INPUT DATA below:

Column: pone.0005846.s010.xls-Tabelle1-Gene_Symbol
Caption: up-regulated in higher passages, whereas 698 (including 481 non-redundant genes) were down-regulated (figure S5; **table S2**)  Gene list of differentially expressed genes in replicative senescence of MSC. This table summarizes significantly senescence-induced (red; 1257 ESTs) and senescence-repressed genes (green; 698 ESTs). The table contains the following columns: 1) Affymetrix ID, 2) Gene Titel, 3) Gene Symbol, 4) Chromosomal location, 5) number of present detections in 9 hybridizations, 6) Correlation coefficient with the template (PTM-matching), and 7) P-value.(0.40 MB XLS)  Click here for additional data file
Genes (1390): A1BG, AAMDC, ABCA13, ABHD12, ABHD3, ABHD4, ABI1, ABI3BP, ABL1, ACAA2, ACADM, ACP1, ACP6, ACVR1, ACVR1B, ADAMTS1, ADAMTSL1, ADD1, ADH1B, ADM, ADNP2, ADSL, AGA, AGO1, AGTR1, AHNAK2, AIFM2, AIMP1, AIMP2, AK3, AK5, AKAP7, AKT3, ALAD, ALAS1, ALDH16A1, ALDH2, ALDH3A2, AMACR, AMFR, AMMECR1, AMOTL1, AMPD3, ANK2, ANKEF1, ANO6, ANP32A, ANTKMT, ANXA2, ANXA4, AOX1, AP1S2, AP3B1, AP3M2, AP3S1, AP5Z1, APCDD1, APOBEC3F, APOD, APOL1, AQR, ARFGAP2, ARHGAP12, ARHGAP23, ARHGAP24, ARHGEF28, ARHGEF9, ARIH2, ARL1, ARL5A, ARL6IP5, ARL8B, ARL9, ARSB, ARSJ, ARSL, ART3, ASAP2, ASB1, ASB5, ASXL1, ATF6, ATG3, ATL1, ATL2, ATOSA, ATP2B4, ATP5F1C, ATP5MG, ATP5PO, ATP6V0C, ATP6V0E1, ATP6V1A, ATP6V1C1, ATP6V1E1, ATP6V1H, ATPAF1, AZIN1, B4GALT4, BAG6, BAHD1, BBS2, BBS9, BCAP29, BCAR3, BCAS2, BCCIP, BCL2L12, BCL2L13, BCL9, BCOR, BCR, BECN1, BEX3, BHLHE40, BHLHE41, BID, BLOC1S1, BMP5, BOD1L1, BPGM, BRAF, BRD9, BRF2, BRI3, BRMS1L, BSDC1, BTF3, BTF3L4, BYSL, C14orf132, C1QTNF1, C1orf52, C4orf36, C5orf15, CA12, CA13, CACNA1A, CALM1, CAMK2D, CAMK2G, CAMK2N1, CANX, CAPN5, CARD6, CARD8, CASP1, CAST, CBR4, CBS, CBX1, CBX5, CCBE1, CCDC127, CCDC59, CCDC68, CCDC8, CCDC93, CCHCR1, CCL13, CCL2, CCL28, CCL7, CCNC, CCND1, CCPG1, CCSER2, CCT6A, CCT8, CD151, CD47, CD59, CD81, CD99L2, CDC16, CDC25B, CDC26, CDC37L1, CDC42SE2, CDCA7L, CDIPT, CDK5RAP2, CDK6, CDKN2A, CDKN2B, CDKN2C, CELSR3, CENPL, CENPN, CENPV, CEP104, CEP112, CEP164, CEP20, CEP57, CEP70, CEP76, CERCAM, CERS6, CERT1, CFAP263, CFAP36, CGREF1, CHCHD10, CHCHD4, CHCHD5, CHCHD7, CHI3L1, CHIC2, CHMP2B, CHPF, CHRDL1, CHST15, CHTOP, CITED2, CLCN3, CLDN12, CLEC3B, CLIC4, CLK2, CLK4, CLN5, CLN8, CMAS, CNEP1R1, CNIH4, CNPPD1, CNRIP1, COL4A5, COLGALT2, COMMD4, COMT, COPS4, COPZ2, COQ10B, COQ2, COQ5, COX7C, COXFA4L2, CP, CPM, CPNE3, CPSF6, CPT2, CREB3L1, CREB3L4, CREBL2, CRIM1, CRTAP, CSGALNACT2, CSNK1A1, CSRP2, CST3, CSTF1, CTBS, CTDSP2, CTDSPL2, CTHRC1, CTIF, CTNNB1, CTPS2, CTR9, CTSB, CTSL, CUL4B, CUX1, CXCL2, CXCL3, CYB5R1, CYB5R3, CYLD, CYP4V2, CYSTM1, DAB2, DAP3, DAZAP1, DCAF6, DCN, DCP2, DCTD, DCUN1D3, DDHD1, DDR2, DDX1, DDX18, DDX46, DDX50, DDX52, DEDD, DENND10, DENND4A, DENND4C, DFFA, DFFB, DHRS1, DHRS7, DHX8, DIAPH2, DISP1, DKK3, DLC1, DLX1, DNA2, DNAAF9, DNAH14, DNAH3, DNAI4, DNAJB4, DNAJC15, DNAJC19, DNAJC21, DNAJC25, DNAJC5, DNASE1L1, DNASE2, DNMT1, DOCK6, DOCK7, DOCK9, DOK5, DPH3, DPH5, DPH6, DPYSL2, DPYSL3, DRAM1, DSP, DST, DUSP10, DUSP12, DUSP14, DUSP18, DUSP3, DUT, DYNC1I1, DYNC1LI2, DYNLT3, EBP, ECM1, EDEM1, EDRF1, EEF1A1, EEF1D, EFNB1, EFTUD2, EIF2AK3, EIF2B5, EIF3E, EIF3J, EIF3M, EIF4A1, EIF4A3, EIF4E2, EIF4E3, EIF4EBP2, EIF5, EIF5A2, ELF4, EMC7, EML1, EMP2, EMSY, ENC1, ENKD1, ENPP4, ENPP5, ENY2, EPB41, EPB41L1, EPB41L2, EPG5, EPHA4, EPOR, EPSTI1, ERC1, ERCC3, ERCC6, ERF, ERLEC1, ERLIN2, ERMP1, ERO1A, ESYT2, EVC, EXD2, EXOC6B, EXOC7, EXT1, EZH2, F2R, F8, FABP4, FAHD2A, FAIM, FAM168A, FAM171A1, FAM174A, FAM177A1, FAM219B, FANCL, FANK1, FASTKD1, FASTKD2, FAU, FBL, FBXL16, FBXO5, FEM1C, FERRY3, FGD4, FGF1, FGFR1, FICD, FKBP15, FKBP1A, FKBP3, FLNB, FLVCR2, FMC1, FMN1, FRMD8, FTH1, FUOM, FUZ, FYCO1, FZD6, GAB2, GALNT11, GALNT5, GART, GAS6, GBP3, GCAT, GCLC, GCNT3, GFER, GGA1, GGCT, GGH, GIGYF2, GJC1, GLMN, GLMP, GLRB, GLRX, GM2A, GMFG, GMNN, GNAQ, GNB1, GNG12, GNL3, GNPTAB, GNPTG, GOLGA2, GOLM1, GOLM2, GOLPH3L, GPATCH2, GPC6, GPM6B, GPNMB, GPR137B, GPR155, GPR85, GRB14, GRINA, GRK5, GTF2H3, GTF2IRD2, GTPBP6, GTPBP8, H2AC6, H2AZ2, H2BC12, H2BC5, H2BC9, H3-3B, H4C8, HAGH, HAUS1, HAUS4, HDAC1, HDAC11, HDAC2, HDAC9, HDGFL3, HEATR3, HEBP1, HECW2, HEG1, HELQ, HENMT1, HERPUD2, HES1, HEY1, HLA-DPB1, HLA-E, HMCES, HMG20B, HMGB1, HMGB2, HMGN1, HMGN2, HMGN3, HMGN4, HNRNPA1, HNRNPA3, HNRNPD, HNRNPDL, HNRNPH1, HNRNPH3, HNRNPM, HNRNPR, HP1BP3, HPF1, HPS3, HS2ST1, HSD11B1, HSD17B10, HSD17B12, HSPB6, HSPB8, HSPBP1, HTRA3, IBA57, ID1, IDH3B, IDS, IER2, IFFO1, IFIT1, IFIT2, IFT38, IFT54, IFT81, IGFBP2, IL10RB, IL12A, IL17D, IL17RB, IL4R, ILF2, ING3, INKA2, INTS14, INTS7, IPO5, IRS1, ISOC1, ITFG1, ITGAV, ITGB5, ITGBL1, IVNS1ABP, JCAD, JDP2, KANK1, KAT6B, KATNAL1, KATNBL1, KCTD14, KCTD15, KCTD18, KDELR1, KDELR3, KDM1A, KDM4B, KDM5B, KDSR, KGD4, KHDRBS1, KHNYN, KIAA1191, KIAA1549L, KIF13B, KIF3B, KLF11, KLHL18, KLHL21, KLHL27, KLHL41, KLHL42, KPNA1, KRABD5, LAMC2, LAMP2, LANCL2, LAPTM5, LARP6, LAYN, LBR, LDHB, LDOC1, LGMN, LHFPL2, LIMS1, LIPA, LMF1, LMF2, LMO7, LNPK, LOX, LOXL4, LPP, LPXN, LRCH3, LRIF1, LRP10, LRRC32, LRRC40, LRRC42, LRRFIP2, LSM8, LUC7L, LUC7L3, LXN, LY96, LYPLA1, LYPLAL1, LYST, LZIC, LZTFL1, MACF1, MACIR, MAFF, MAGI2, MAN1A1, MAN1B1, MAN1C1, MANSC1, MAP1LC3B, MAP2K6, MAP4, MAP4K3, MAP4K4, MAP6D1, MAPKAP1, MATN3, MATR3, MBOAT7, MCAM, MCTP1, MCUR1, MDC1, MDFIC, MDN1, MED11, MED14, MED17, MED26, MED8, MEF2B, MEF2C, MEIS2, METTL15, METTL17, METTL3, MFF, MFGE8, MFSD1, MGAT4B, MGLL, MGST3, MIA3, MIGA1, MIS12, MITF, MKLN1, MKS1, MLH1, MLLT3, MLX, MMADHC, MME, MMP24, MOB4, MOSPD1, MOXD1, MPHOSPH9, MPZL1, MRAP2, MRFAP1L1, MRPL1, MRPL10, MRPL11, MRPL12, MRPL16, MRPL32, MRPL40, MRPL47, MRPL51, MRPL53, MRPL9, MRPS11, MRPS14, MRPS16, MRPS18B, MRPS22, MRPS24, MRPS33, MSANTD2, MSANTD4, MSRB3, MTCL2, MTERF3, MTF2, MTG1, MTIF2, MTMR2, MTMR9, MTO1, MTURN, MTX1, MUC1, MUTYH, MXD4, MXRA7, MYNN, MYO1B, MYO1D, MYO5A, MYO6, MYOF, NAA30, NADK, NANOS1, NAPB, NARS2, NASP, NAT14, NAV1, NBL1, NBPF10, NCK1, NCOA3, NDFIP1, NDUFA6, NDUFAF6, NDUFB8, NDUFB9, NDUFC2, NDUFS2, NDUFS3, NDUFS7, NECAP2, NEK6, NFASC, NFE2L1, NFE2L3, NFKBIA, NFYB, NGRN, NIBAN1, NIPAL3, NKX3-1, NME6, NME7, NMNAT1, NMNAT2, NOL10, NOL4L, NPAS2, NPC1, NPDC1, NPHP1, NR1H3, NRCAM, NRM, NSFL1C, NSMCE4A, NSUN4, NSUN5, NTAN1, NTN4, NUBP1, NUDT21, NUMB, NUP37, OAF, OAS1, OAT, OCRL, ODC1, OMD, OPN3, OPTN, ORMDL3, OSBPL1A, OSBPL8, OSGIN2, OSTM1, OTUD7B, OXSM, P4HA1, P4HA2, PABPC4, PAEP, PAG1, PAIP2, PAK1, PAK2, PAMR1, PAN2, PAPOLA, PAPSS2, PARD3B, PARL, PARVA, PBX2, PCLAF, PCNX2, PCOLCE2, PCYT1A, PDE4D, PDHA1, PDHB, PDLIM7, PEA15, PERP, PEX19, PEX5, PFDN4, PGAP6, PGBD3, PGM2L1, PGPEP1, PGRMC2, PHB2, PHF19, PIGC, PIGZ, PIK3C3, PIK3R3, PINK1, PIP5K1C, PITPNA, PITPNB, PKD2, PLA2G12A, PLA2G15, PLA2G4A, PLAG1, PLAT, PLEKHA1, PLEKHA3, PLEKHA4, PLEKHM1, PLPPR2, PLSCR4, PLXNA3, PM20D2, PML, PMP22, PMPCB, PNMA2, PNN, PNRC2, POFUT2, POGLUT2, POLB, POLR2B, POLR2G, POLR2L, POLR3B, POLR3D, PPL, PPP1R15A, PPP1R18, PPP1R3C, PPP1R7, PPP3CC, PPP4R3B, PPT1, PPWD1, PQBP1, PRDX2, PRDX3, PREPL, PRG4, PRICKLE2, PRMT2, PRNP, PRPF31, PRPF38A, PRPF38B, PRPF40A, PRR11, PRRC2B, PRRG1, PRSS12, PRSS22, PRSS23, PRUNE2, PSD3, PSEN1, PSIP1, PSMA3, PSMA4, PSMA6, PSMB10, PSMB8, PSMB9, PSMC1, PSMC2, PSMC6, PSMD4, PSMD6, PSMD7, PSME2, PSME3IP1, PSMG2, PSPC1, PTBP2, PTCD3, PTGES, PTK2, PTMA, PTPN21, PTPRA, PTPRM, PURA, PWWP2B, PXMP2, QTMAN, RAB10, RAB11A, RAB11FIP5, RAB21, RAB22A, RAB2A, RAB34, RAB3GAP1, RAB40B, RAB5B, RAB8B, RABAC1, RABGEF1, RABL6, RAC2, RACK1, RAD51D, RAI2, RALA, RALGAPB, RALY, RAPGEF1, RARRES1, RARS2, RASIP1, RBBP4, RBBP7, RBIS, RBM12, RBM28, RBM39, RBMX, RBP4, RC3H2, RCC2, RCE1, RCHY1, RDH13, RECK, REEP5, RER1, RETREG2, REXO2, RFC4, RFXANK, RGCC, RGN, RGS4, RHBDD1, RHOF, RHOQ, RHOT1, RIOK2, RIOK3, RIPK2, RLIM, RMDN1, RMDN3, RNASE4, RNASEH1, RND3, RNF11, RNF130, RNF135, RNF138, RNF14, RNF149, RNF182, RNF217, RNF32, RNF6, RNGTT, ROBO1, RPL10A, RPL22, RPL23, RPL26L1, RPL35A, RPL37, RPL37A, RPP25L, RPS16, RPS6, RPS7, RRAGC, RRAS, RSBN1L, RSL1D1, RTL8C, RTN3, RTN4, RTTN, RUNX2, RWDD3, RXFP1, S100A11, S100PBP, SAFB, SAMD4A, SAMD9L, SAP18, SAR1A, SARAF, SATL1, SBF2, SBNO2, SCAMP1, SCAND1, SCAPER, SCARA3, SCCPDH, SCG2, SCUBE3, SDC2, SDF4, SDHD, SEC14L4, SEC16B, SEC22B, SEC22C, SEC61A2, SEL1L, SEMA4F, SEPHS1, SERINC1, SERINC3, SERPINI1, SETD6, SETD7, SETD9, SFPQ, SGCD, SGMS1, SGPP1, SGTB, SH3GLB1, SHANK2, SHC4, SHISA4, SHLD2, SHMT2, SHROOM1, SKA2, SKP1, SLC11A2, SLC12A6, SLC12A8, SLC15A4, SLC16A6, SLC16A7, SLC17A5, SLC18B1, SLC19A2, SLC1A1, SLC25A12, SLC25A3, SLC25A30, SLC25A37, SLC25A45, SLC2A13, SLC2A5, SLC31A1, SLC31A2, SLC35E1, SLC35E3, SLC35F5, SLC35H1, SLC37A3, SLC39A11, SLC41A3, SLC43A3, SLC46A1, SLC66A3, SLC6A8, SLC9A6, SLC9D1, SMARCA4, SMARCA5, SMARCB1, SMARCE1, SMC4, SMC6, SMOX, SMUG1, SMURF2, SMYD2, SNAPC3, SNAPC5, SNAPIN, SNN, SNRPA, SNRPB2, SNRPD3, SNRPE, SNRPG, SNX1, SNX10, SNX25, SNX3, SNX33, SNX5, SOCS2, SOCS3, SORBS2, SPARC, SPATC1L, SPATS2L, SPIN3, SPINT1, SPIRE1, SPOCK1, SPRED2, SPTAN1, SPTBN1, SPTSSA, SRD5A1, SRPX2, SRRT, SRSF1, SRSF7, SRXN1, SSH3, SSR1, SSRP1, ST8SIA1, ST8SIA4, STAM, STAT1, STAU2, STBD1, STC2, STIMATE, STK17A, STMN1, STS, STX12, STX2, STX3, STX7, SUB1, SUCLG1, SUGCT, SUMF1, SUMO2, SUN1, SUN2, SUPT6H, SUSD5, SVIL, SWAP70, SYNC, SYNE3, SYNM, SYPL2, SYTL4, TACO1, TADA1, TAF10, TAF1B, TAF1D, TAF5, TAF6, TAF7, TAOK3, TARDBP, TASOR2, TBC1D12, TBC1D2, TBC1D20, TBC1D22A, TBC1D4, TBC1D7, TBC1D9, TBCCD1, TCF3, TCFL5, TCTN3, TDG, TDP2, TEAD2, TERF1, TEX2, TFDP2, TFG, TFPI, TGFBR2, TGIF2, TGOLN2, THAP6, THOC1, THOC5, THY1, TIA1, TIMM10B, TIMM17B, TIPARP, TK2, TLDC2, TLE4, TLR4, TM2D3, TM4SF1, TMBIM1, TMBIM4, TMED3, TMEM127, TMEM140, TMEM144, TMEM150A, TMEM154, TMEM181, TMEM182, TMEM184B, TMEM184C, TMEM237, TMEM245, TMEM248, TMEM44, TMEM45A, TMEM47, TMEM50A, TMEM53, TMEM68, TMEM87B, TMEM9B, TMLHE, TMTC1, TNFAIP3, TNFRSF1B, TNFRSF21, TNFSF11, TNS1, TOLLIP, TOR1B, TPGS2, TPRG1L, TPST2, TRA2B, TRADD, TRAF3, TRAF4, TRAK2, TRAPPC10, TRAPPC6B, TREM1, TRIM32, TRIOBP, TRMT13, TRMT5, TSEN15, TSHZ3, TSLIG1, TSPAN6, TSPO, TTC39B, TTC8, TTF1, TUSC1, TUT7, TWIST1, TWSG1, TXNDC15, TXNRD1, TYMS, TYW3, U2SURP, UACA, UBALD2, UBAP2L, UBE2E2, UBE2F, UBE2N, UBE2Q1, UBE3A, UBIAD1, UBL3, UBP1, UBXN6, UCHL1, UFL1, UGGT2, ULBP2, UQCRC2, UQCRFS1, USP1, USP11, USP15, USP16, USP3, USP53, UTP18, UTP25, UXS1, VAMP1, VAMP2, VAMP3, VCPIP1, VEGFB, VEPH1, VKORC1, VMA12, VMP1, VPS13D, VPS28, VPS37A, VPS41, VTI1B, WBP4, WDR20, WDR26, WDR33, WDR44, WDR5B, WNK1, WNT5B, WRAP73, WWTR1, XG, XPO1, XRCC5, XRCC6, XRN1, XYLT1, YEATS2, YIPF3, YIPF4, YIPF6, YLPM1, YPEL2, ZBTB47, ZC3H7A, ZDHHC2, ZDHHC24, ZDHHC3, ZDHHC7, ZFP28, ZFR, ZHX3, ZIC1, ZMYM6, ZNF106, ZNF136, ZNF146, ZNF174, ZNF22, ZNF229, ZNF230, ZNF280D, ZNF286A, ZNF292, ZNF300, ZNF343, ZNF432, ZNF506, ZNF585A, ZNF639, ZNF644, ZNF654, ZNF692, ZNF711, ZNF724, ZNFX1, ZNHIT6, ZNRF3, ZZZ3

End of INPUT DATA.

Set down exactly the lines from the opening line of the material through the line in which "Caption: up-regulated in" occurs, both included, and no other lines.

Column: pone.0005846.s010.xls-Tabelle1-Gene_Symbol
Caption: up-regulated in higher passages, whereas 698 (including 481 non-redundant genes) were down-regulated (figure S5; **table S2**)  Gene list of differentially expressed genes in replicative senescence of MSC. This table summarizes significantly senescence-induced (red; 1257 ESTs) and senescence-repressed genes (green; 698 ESTs). The table contains the following columns: 1) Affymetrix ID, 2) Gene Titel, 3) Gene Symbol, 4) Chromosomal location, 5) number of present detections in 9 hybridizations, 6) Correlation coefficient with the template (PTM-matching), and 7) P-value.(0.40 MB XLS)  Click here for additional data file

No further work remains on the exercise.